** Assignment **
Looking at the listing below, give the number of lines in which the string "nxml" appears, and add nothing else.
___ Supplied data
Paper: PMC12372065
Gene lists read by software from the paper's tables and supplementary files (Rummagene). Names were converted to human gene symbols, whatever the organism studied; row order is not kept.

Column: JOE-25-0032.nxml-Table_1-Unnamed_0
Genes (5): BGLAP GAPDH RUNX2 SPP1 VAMP2
Gene lists read by software from the paper's tables and supplementary files (Rummagene). Names were converted to human gene symbols, whatever the organism studied; row order is not kept.

Genes (481): A1BG, A2M, ABCG2, ABI3BP, ACE, ACLY, ACO1, ACTA1, ACTB, ACTG1, ACTN2, ACTN4, ADAM10, ADGRG1, ADGRG6, AEBP1, AFM, AGA, AGRN, AGT, AHSG, AKR1A1, AKR7A2, ALB, ALDH1L1, ALDH9A1, ALDOA, ALPL, AMBP, AMY1A, ANGPTL4, ANPEP, APLP2, APOA1, APOA2, APOA4, APOB, APOD, APOE, APOH, APP, ARHGDIA, ARHGDIB, ARSA, ASAH1, ATP2A1, ATP2A3, ATP5F1A, ATP5F1B, ATP5MK, ATP6AP1, ATP6AP2, ATRN, AZGP1, AZU1, B2M, B4GALT1, BPIFB1, BTD, BTN1A1, C1QTNF1, C1R, C1RL, C1S, C3, C4A, C4B, C4BPA, C5, C7, C8A, C8B, C9, CA6, CALM2, CALML5, CALR, CAMP, CAP1, CAPG, CAPZB, CASQ1, CCN1, CCN2, CD109, CD14, CD36, CD46, CD59, CD74, CD81, CD82, CD9, CDH1, CEACAM1, CEL, CFB, CFD, CFH, CFHR1, CFI, CFL1, CHI3L1, CHI3L2, CHID1, CHRDL2, CIB1, CKM, CLEC11A, CLEC3B, CLIC1, CLSTN1, CLU, CMPK1, CNDP2, COL14A1, COL1A1, COL1A2, COL4A1, COL4A2, CORO1A, CP, CPQ, CRABP2, CREG1, CRP, CRYAB, CSN1S1, CSN2, CSN3, CST3, CST6, CSTB, CTBS, CTSA, CTSB, CTSC, CTSD, CTSH, CTSS, CUTA, CXCL2, CXCL5, DAG1, DBI, DCD, DDR1, DEFA3, DNAJC3, DPP7, DPYSL2, DPYSL3, DSC2, DSP, EEF1A1, EEF2, EFEMP1, EGF, ELANE, ENO1, EPHA7, ERAP1, EZR, F2, FABP3, FABP5, FAM20A, FAM3B, FAM3C, FASN, FBP1, FCGBP, FETUB, FGA, FGB, FGG, FHL1, FKBP1A, FN1, FOLR1, FOLR3, FSCN1, FSTL1, FTH1, FUCA1, FUT6, GAA, GALM, GANAB, GAPDH, GC, GDI2, GGH, GGT1, GLB1, GLIPR2, GM2A, GMDS, GNB1, GNG12, GNPTG, GNS, GOLM1, GP2, GPC4, GPI, GPRC5B, GPRC5C, GPX3, GRN, GSN, GSTP1, H4C1, H6PD, HAPLN3, HBA1, HBB, HEBP1, HEXB, HHIPL2, HIPK1, HLA-DPA1, HLA-DRA, HLA-DRB1, HP, HPX, HRNR, HSP90AA1, HSP90AB1, HSP90B1, HSPA13, HSPA5, HSPA6, HSPB1, HTRA1, ICAM1, IDH1, IGFBP2, IGFBP3, IGFBP7, IGLL5, ITIH1, ITIH2, ITIH3, ITIH4, JCHAIN, KLK6, KNG1, LALBA, LAMP2, LAP3, LBP, LCN2, LCP1, LDHB, LGALS3BP, LGMN, LOXL4, LPL, LPO, LRG1, LRP2, LSR, LSS, LTF, LY96, LYN, LYZ, MAN1A1, MAN2B1, MARCKS, MASP1, MASP2, MATN2, MATN3, MB, MDH2, MELTF, MFGE8, MGP, MLEC, MPO, MRC1, MSN, MSTN, MUC1, MUC15, MUC20, MUC4, MUC5B, MYH1, MYH13, MYH2, MYH3, MYH4, MYH7, MYL2, MYL3, MYOM1, MYOM2, MYOZ2, NAGA, NAGLU, NAMPT, NEB, NEU1, NHERF1, NPC2, NPNT, NRAP, NRP1, NUCB1, NUCB2, OLFM4, OLFML3, ORM1, ORM2, OS9, PARK7, PCOLCE, PCSK6, PDCD6IP, PDGFC, PDIA3, PDIA4, PDLIM7, PEBP1, PFN1, PGAM1, PGD, PGK2, PGLYRP1, PGM1, PIGR, PIK3IP1, PIP, PKM, PLG, PLIN2, PLIN3, PLOD1, PLOD2, PLOD3, PLTP, PNP, PODXL, PPIA, PPIB, PPT1, PRDX1, PRDX2, PRDX4, PRDX5, PRDX6, PRKCSH, PROM1, PRSS8, PRTN3, PSAP, PSMA7, PTGDS, PTHLH, PTPRF, QSOX1, RAB10, RAB11A, RAB18, RAB1A, RAB2A, RAB5B, RAB5C, RAB7A, RAB8A, RALA, RAP1B, RARRES1, RBP4, RHOA, RNASE4, RNASET2, RPL30, RPLP0, RPLP2, RPSA, S100A1, S100A11, S100A12, S100A16, S100A8, S100A9, SAA1, SCGB1D2, SCGB3A1, SCPEP1, SDC2, SDC4, SDCBP, SDF4, SELENBP1, SELENOF, SELENOP, SEMA7A, SERPINA1, SERPINA3, SERPINA5, SERPINA6, SERPINB1, SERPINC1, SERPINF1, SERPINF2, SERPING1, SERPINI1, SFRP1, SFTPD, SHMT1, SIAE, SIL1, SIRPA, SLC25A4, SLC34A2, SLC38A10, SLC7A4, SMPD1, SMPDL3B, SNAP23, SOD3, SOSTDC1, SPARCL1, SPINT1, SPP1, SRPRB, ST14, STC1, STOM, STX3, TARS2, TC2N, TCN1, TF, TGFBI, TGOLN2, THBS1, TIMP1, TINAGL1, TKT, TMSB4X, TMT1A, TNC, TNFRSF11B, TNFSF10, TNFSF13, TNNC1, TNNI1, TNNT1, TNNT3, TPI1, TPM1, TPM2, TPM3, TPP1, TSPAN6, TSPAN9, TSPOAP1, TTN, TTR, TUBB4B, UGP2, UXS1, VAT1, VCP, VIM, VTN, VWA1, WARS1, WDR35, WFIKKN2, XDH, XYLT1, YWHAB, YWHAZ, ZG16B
Column: mmc1.xlsx-sheet-Gene_ID; mmc2.xlsx-Sheet1-T_Gene_ID

Genes (383): A1BG, A2M, ABCG2, ABI3BP, ACE, ACLY, ACO1, ACTB, ACTG1, ACTN4, ADAM10, ADGRG1, ADGRG6, AEBP1, AFM, AGRN, AGT, AHSG, AKR1A1, AKR7A2, ALB, ALDH9A1, ALDOA, AMBP, AMY1A, ANGPTL4, ANPEP, APLP2, APOA1, APOA2, APOA4, APOE, APOH, APP, ARHGDIA, ARHGDIB, ATP5MK, ATP6AP1, ATP6AP2, AZGP1, AZU1, B2M, B4GALT1, BPIFB1, BTD, BTN1A1, C1R, C1RL, C1S, C3, C4A, C4B, C4BPA, C5, C7, C8A, C9, CA6, CALM2, CALML5, CALR, CAMP, CAP1, CAPG, CAPZB, CCN1, CCN2, CD109, CD14, CD36, CD59, CD74, CD81, CD9, CDH1, CEACAM1, CEL, CFD, CFHR1, CFI, CFL1, CHI3L1, CHI3L2, CHID1, CHRDL2, CKM, CLEC11A, CLEC3B, CLIC1, CLSTN1, CLU, CMPK1, CNDP2, COL14A1, COL1A1, COL1A2, COL4A1, COL4A2, CORO1A, CP, CPQ, CRABP2, CREG1, CRP, CSN1S1, CSN3, CST3, CST6, CSTB, CTBS, CTSB, CTSC, CTSD, CTSS, CUTA, CXCL2, CXCL5, DAG1, DBI, DCD, DDR1, DEFA3, DPP7, DPYSL3, DSC2, DSP, EEF1A1, EEF2, EFEMP1, EGF, ELANE, ENO1, EPHA7, ERAP1, F2, FABP3, FABP5, FAM20A, FAM3B, FAM3C, FASN, FBP1, FCGBP, FETUB, FGA, FGB, FGG, FHL1, FKBP1A, FN1, FOLR1, FOLR3, FSCN1, FSTL1, FTH1, FUCA1, FUT6, GAA, GALM, GANAB, GAPDH, GDI2, GGT1, GLB1, GLIPR2, GM2A, GNB1, GNG12, GNPTG, GOLM1, GP2, GPI, GPRC5C, GPX3, GSN, GSTP1, H4C1, H6PD, HAPLN3, HBB, HEBP1, HEXB, HHIPL2, HIPK1, HLA-DPA1, HLA-DRB1, HP, HPX, HRNR, HSP90AA1, HSP90AB1, HSPA13, HSPA5, HSPA6, HTRA1, ICAM1, IDH1, IGFBP2, IGFBP7, IGLL5, ITIH2, ITIH3, ITIH4, JCHAIN, KLK6, KNG1, LALBA, LAMP2, LAP3, LBP, LCN2, LCP1, LGALS3BP, LGMN, LOXL4, LPL, LPO, LRG1, LRP2, LSR, LTF, LY96, LYZ, MAN2B1, MASP1, MASP2, MATN3, MDH2, MELTF, MFGE8, MGP, MPO, MRC1, MSTN, MUC1, MUC15, MUC20, MUC4, MUC5B, MYH1, MYH2, MYH4, NAGA, NAGLU, NEU1, NHERF1, NPC2, NPNT, NRAP, NUCB2, OLFML3, ORM1, ORM2, OS9, PARK7, PCSK6, PDGFC, PDIA3, PDLIM7, PEBP1, PFN1, PGAM1, PGD, PGK2, PGLYRP1, PGM1, PIGR, PIK3IP1, PIP, PLG, PLIN2, PLIN3, PLOD2, PLTP, PODXL, PPIA, PPIB, PPT1, PRDX1, PRDX4, PRDX5, PRDX6, PRKCSH, PROM1, PRTN3, PSAP, PSMA7, PTGDS, PTHLH, PTPRF, RAB10, RAB11A, RAB18, RAB1A, RAB5C, RAB7A, RAB8A, RARRES1, RBP4, RNASE4, RNASET2, RPLP0, RPLP2, RPSA, S100A1, S100A11, S100A12, S100A8, S100A9, SAA1, SCGB1D2, SCGB3A1, SCPEP1, SDC2, SDC4, SDCBP, SDF4, SELENBP1, SELENOF, SELENOP, SEMA7A, SERPINA1, SERPINA3, SERPINA5, SERPINA6, SERPINB1, SERPINC1, SERPINF1, SERPINF2, SERPING1, SERPINI1, SFRP1, SFTPD, SHMT1, SIL1, SIRPA, SLC34A2, SLC38A10, SLC7A4, SMPDL3B, SOD3, SOSTDC1, SPINT1, SPP1, SRPRB, STC1, STOM, STX3, TARS2, TC2N, TCN1, TF, TGFBI, THBS1, TIMP1, TINAGL1, TKT, TMT1A, TNC, TNFRSF11B, TNFSF10, TNFSF13, TNNC1, TPI1, TPM1, TPP1, TSPAN9, TSPOAP1, TTN, TTR, UGP2, UXS1, VAT1, VCP, VIM, VWA1, WARS1, WDR35, WFIKKN2, XDH, YWHAB, YWHAZ, ZG16B
Column: mmc2.xlsx-sheet-Gene_ID

Paper: PMC11984600
Paper: PMC11232099
Source: Rummagene, which extracts columns of genes from supplementary tables. Genes are given as human symbols even where the study used another organism, and not in the table's order.

Column: pr4c00325.nxml-Table_2-assay
Genes (64): ADA AXIN1 CCL11 CCL13 CCL19 CCL2 CCL20 CCL23 CCL25 CCL28 CCL3 CCL4 CCL7 CCL8 CD244 CD274 CD40 CD5 CD6 CD8A CDCP1 CSF1 CST5 CX3CL1 CXCL1 CXCL10 CXCL11 CXCL5 CXCL6 CXCL8 CXCL9 DNER FGF19 GDNF HGF IFNG IL10 IL10RA IL10RB IL12B IL18 IL20RA IL33 IL6 IL7 KITLG LIF LIFR LTA MMP10 NTF3 OSM S100A12 SIRT2 STAMBP SULT1A1 TGFA TNF TNFRSF11B TNFRSF9 TNFSF10 TNFSF12 TNFSF14 VEGFA

Column: pr4c00325_si_001.pdf-0-Assay
Genes (13): ARTN IL13 IL17A IL17C IL2 IL2RB IL4 IL5 NGF NRTN SLAMF1 TNFSF11 TSLP
Source: Rummagene, which extracts columns of genes from supplementary tables. Genes are given as human symbols even where the study used another organism, and not in the table's order.

Genes (13): HCN2, SLC8A1, CACNA1H, CACNA1C, KCNJ11, KCNQ1, HCN4, CACNA1S, KCNH2, SCN5A, HCN1, KCND3, KCNJ2
Column: v1.xml-Table_3-Gene

Paper: PMC3910283
Source: Rummagene, which extracts columns of genes from supplementary tables. Genes are given as human symbols even where the study used another organism, and not in the table's order.

Genes (7): DKK1, MMP1, MMP2, TIMP1, TIMP2, TIMP3, TNFRSF11B
Column: 13287_2020_2035_MOESM4_ESM.xlsx-Supplementary_table_3-Unnamed_2
Caption: Review Board approval. Written informed consent was obtained from all donors. In detail, ASC (**1**)  Additional file 4: Supplementary Table 1. ASC features. Details of culture conditions (CTRL, Osteoinduction and Adipoinduction) and performed assays are reported. Supplementary Table 2. Functional enriched processes identified with STRING through OA-related keywords (Chondro-, Metabol-,Catabol-, Inflamm- and Matrix). GO: Gene ontology identifier. Supplementary Table 3.Quantification of OA-related factors in ASC-CM (n = 3) expressed as mean ± SD. Details of the biological processes in which each factors is involved, according to Supplementary Table 2, are also provided. Supplementary Table 4. Principal Component Analysis (PCA) details by XLSTAT software. Number of factors analyzed for each OA-related keyword are reported in brackets. Supplementary Table 5. nLC-MS/MS quantification of OA-related factors in ASC-CM and ASC-EV (n = 3). Factors significantly different between CM and EV samples are in bold. Proteins more abundant in EV that in CM are highlighted in gray

Genes (40): ACAN, ADAM10, ADAM12, ADAM17, ADAM9, ADAMTS1, BGN, BMP1, COL12A1, COL14A1, COL15A1, COL16A1, COL18A1, COL1A1, COL1A2, COL3A1, COL4A2, COL5A1, COL5A2, COL5A3, COL6A1, COL6A2, COL6A3, COL8A1, COMP, CSPG4, DCN, DKK1, DKK3, FMOD, HEXA, HEXB, MMP1, MMP14, MMP2, OMD, TIMP1, TIMP2, VCAN, VEGFC
Column: 13287_2020_2035_MOESM4_ESM.xlsx-Supplementary_table_5-Unnamed_2

Paper: PMC7711257
Paper: PMC9258208
Gene lists read by software from the paper's tables and supplementary files (Rummagene). Names were converted to human gene symbols, whatever the organism studied; row order is not kept.

Column: 13045_2022_1306_MOESM1_ESM.docx-4-Gene_ID; 13045_2022_1306_MOESM1_ESM.docx-4-Gene_Symbol
Caption: in this study were obtained from commercial sources and are described in Additional file **1**  Additional file 1. Figure S1. Smyca expression correlates with poor prognosis. (A-F) Kaplan-Meier analysis of Smyca expression in relation to the overall survival (A, C, E, F) and disease-free survival (B, D) of indicated cancer types. Data were retrieved from TCGA data sets (A, B) or GEO data sets (C, D, E), or generated from an in house cohort (F). Patients were grouped into high and low expression based on the median expression level. Patients without survival information were omitted. Hazard ratio (HR) and P values are determined by log-rank test. (G) Smyca expression in HCC tumor tissues and adjacent normal tissues analyzed by qRT-PCR. (H–K) The correlation of Smyca expression with the stage (H, J) and invasiveness (I, K) of indicated cancer types. Data in (G-K) are presented by Whiskers boxplot, whiskers: min to max, bound of box: lower and upper quartiles, center line: median. Data points derived from basal-like subgroup of patients are marked in blue in (K). P values in (G), (H), (I), (J), (K) are determined by unpaired t-test. (L) Smyca expression in different subtypes of breast cancer patients analyzed by qRT-PCR. Data are expressed as mean ± SD. P values are determined by oneway ANOVA with Tukey’s post hoc test. Figure S2. Smyca promotes EMT. (A) Smyca expression in different breast cancer and HCC cell lines analyzed by qRT-PCR and represented as copy numbers. Data are expressed as mean ± SD from three independent experiments. (B) qRT-PCR analysis of indicated miRNAs in MDA-MB-231 cells stably expressing various Smyca shRNAs. Data are normalized with that of control cells and are expressed as mean ± SD from three independent experiments, ns, not significant by one-way ANOVA with Tukey’s post hoc test. (C, D) Western blot analysis of EMT markers in Hs578T cells stably expressing Smyca shRNAs (C) or MCF7 cells stably overexpressing Smyca (D). The amounts of each protein in relation to the control cells are indicated under the bands. Smyca expression levels in these stable lines are shown on the left panels. Data are mean ± SD from three independent experiments. (E-H) Cell proliferation (E, F) and cell viability (G, H) assays of M10 cells stably expressing Smyca (E, G) or MDA-MB-231 cells stably expressing Smyca shRNAs (F, H). Data are mean ± SD, n=3. P values are determined by unpaired t-test (E, G) or one-way ANOVA with Tukey’s post hoc test (F, H), ns, not significant. Figure S3. Bioinformatics and cell-based analysis for the relation of Smyca to TGF-β signaling. (A) Summary of the GSEA analysis for the match of Smyca signature with the indicated signatures. Data origin indicates the source database or the first author identifying the gene signature. (B) Intersection of Smyca-induced DEGs derived from MDA-MB-231 cells with Smad2/3 ChIP-seq data derived from Hs578T cells and BT-549 cells. The full list of overlapped genes is shown in Table S5 [...]
Genes (70): FXYD5 PDXK CAV1 TRIB3 SLC25A45 NDST1 PRR14 ARSB NEK6 NFKBIA IRF2BP2 TSPAN1 MSANTD3 S100A2 SCD AMIGO2 SMAD6 UBE2B DNAJB2 HMGA1 EMC3 UBE2H FOXC1 METTL2B HES1 TMEM200B RXRA ARHGEF40 HEXB AFAP1 RGMB PPP1R14B SLC39A14 VIM ID2 HRH1 GPRC5A FBXO17 ABCC3 BHLHE40 LDHA THBS1 TAGLN2 MT2A MPP4 WNT7B FAT3 CHST3 CLDN2 HERC3 NPLOC4 NBPF1 CERCAM GAS2L1 SAT1 NRG1 S100A10 TSC22D2 XIAP FADS2 NNMT PLEKHG4 MAST4 SYNPO UGP2 NR2F1 PARP9 TBC1D12 SKI DDIT4
Paper: PMC10577566
Source: Rummagene, which extracts columns of genes from supplementary tables. Genes are given as human symbols even where the study used another organism, and not in the table's order.

Column: EMBJ-42-e113150-s005.xls-public_datasets_used-Factor
Caption: sites using a compendium of publicly available ChIPseq data in mESCs (i.e., Cistrome, Dataset **EV1**)  Dataset EV1  Click here for additional data file
Genes (230): AEBP2, AFF3, AFF4, ARID3A, ASH2L, ATF7IP, ATRX, BMI1, BRD2, BRD4, BTAF1, CAPG, CBX2, CBX3, CBX6, CBX7, CBX8, CDK7, CDK8, CDK9, CDX2, CHD4, CHD7, CHRM2, CREBBP, CTCF, CTNNB1, CTR9, CXXC1, DAXX, DDX21, DGCR8, DNMT3A, DNMT3B, DPF2, DPPA2, DPY30, E2F1, EED, EHMT2, ELK4, ELL2, ELL3, ELOB, EP300, EP400, EPOP, ESRRB, ETV2, EZH2, FGFR1, FLI1, FOXD3, GABPA, GATA1, GATA4, GATA6, GLI1, GMNN, GTF2B, H1-0, H1-3, H2AX, H2AZ1, H3-3B, H3C14, HCFC1, HDAC1, HDAC2, HEXIM1, HEY1, HMGA1, HMGA2, HOXB4, HOXC9, INO80, ISL1, JARID2, JUN, KANSL3, KAT2B, KAT5, KAT8, KDM1A, KDM2A, KDM2B, KDM4A, KDM4B, KDM4C, KDM5B, KDM5C, KDM6A, KDM6B, KLF4, KLF5, KMT2B, KMT2D, LHX3, LMO2, MACROH2A2, MAFK, MAPK8, MAX, MBD1, MBD2, MBD3, MCRS1, MED1, MED12, MEIS1, MEN1, METTL3, MORC3, MSL1, MSL2, MTF2, MYC, MYCN, MYOD1, NANOG, NCAPD3, NCAPH2, NELFA, NEUROD1, NEUROD2, NFYA, NFYB, NFYC, NIPBL, NR0B1, NR4A1, NR5A2, NRF1, NSL1, OLIG2, OTX2, PCGF2, PCGF6, PHC1, PHF19, PHF5A, PHIP, PHOX2A, PKNOX1, POLR2A, POLR2B, POU3F1, POU3F2, POU5F1, PRDM14, PRDM15, PRDM4, RAD21, RAD23B, RAG1, RARA, RARG, RBBP5, RBPJ, RCOR1, REST, RFX1, RNF2, RUNX1, RUVBL1, RXRA, RYBP, SALL1, SALL4, SAP18, SETDB1, SIN3A, SINHCAF, SIRT6, SMAD3, SMAD4, SMARCA4, SMARCAD1, SMC1A, SMC3, SOX17, SOX2, SOX3, SP1, SPI1, SS18, STAG1, STAG2, STAT3, SUPT5H, SUZ12, TAF1, TAF3, TAF9B, TAL1, TASOR, TBP, TBX3, TBXT, TCF12, TCF3, TCF7L1, TDG, TET1, TET2, TFAP2C, TFCP2, TFE3, TGIF1, TGIF2, THAP11, TMPRSS4, TOP2A, TP53, TRIM28, USP16, USP7, UTF1, WDR5, YY1, ZBTB2, ZC3H11A, ZFP57, ZFX, ZIC2, ZMYND8, ZNF143, ZNF322, ZNF384, ZNF568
______
** Task result **
2